** TASK DESCRIPTION **
Lines that include "CAPG" make up the answer; copy all of them from the data below.

######

Column: 12672_2024_1513_MOESM3_ESM.xlsx-Table_S2-Unnamed_181
Genes (26): CDC25A ITGB3 NLGN3 SMAD3 SAP30 DYNC1H1 CIRSR CDKAL1 CDC20 TAT CAMK2B METTL3 CTSH XRCC6 SAV1 DBT IL6 CXCL6 SLC24A3 TWSG1 HSPA8 KRT17 OGFR BRCA1 GPI ENG

Column: 12672_2024_1513_MOESM3_ESM.xlsx-Table_S2-Unnamed_182
Genes (26): TM7SF3 SLC6A6 F8 FSCN1 TAP1 RBM5 ARL4A FGR PLK4 CDC42SE2 G3BP1 SEMA4A EPHB3 MMP1 MARCHF6 KIF1B PDAP1 SHOX2 RAB17 NDUFS3 GFPT2 TUFM PNN SKAP2 RBCK1 AFG3L2

Column: 12672_2024_1513_MOESM3_ESM.xlsx-Table_S2-Unnamed_183
Genes (25): ZBTB16 STARD4 SGK1 NKIRAS1 HUS1 COX6C BCL11B PLAGL1 PLAU APOA4 HSD17B10 TNFAIP3 ARHGEF7 IL18RAP MAST4 RRP9 MAP3K1 ELF3 SELE GADD45B SRI HTRA2 MSC JUP RRAS

Column: 12672_2024_1513_MOESM3_ESM.xlsx-Table_S2-Unnamed_184
Genes (26): IGSF3 RPE NOD2 CAPG RBBP7 APLP1 ACP1 CDC45 GNG11 CASP7 LDHC BUB1 PTPN14 IFIH1 NKAP MRPL3 ST14 DMD IL6 DYNLL2 RAB34 KCNK5 APP RIBC2 CAP1 LYSMD2

Column: 12672_2024_1513_MOESM3_ESM.xlsx-Table_S2-Unnamed_185
Genes (26): CSF2RB IL15RA BTRC APLNR ARPC5L MEIS1 PTCD2 B4GALT4 TSPYL2 PDZD7 AKAP12 PRDX3 TYMS PLPP1 NCOR2 MBL2 SKIL CAP2 PDS5B C5AR1 MYO1E AKAP10 CXCL13 EXOC4 ELF1 CIDEA

Column: 12672_2024_1513_MOESM3_ESM.xlsx-Table_S2-Unnamed_186
Genes (26): TES PGLS GPI EMP3 MOCS2 RPS6KA2 BIN1 MGST3 HNRNPU CAPG MXRA5 TGFB2 MAP3K1 NOP56 ST3GAL5 SPRY4 UQCRQ TNIP2 ACTA1 DEPDC1 ITGB4 NGB ERAP2 WNT5B SLC3A2 ILF2

Column: 12672_2024_1513_MOESM3_ESM.xlsx-Table_S2-Unnamed_187
Genes (26): NMU MXD3 SLC66A2 EIF5A DCSTAMP PEX14 HTRA2 KIF5A CBL FOXC2 NOTCH2 CLEC5A SRSF2 SOD3 VDAC3 ISG20L2 ASB7 EIF2S2 ENPEP VCPIP1 TIAL1 C1R BCL3 S100A4 RRAGD SCN9A

Column: 12672_2024_1513_MOESM3_ESM.xlsx-Table_S2-Unnamed_188
Genes (26): RFC1 IER3 SHE HSPA1A NTM RPS3A PANX1 TH HSD17B2 IL6ST CASP3 SDCBP IMPDH2 CD9 MT2A MYO15A CXCR4 FOXO4 LDLRAP1 LALBA BCL6 TACR3 GLS2 PPP1R8 BCKDHA GDPD5

Column: 12672_2024_1513_MOESM3_ESM.xlsx-Table_S2-Unnamed_189
Genes (26): COL5A1 GSPT1 EFS FJX1 NIN PDCD2L PDLIM5 GALNT1 ANGPTL3 CCND3 SLITRK6 LRPPRC ATP2A2 RNASEH2A VAV2 SLC5A5 SYNGR1 CMKLR1 ALDH9A1 SF3B3 RAF1 NUP98 SLC4A4 ENO2 COX6A1 LRP10

Column: 12672_2024_1513_MOESM3_ESM.xlsx-Table_S2-Unnamed_190
Genes (26): NFKBIA PFKM CDKN2A AKT3 CHST8 GPC1 NOTCH4 EWSR1 EDN1 GGA2 NEK7 ST8SIA4 SH3BP5 CCND3 KRT5 NOP16 MEP1A RETSAT RHOT2 FAS IKZF1 PC MYLK3 DNAJB9 PRMT2 DLD

Column: 12672_2024_1513_MOESM3_ESM.xlsx-Table_S2-Unnamed_191
Genes (26): AK2 ARL2BP TMC1 MAP4K3 HMBS SYMPK ALDH3B1 BDNF ZNF112 MERTK SRSF7 TST ECH1 TMT1B HDLBP EIF1 ADRA2B LRIG1 KIF5B CCL13 SORBS2 PDLIM5 NHLH2 COL6A2 WDR33 SELENOS

Column: 12672_2024_1513_MOESM3_ESM.xlsx-Table_S2-Unnamed_192
Genes (26): RIT1 RHOT2 ENDOD1 GNL3 DTNA CEBPB GCLC RPL3L CDC42EP1 MTF2 HACL2 TOP2A STX4 MYCN THSD4 CIT BAIAP2 ADAM12 ANGPT1 SWAP70 BMP2 LTA ST8SIA4 TFAP2B OCSTAMP CYP2E1

Column: 12672_2024_1513_MOESM3_ESM.xlsx-Table_S2-Unnamed_193
Genes (26): VPS50 SKAP2 RETSAT CLIC3 IL31RA UBQLN1 P4HA2 PIK3R5 SLC39A8 XCL1 BAX DUSP4 BCAT1 EXOSC7 LY75 VCL HNF4A PECAM1 KIFC3 NCAN CKB ING3 E2F4 PVR FCER1G FKBP4

Column: 12672_2024_1513_MOESM3_ESM.xlsx-Table_S2-Unnamed_194
Genes (26): ATOH8 LGALS3 CLIP1 RABGAP1L IRAG2 SPARC NXT1 TAPBP MADCAM1 PECAM1 IL23R CXCL12 BCL3 PDLIM5 TGM2 LTF SOD1 STIP1 CD80 HTATIP2 MRPL23 NDUFB7 IL2RB STAB1 JPT1 MTRF1

Column: 12672_2024_1513_MOESM3_ESM.xlsx-Table_S2-Unnamed_195
Genes (26): VAMP5 ETS1 TGM2 SLC1A5 GDF7 SLC19A1 TNFAIP3 SPDEF ICOSLG ATP4A CCSER2 STK38L NAV2 IRF1 GLUD1 H1-2 SLC7A11 PURA PDGFRB NOS2 DUSP2 ITGA9 RAD23B POP7 DAPP1 MED24

Column: 12672_2024_1513_MOESM3_ESM.xlsx-Table_S2-Unnamed_196
Genes (26): RPS10 SLN SLIT2 KHNYN SYNCRIP YWHAE CDH13 GFPT2 RRP12 ICAM4 ARPP21 AK3 IL18BP MEIS2 ABCB8 HOXB9 ABCF2 SUPV3L1 RPL9 NKX2-3 CD86 DNTTIP2 SNAP91 IRF8 PTPN6 PNP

######

** ANSWER SECTION **
Genes (26): IGSF3 RPE NOD2 CAPG RBBP7 APLP1 ACP1 CDC45 GNG11 CASP7 LDHC BUB1 PTPN14 IFIH1 NKAP MRPL3 ST14 DMD IL6 DYNLL2 RAB34 KCNK5 APP RIBC2 CAP1 LYSMD2
Genes (26): TES PGLS GPI EMP3 MOCS2 RPS6KA2 BIN1 MGST3 HNRNPU CAPG MXRA5 TGFB2 MAP3K1 NOP56 ST3GAL5 SPRY4 UQCRQ TNIP2 ACTA1 DEPDC1 ITGB4 NGB ERAP2 WNT5B SLC3A2 ILF2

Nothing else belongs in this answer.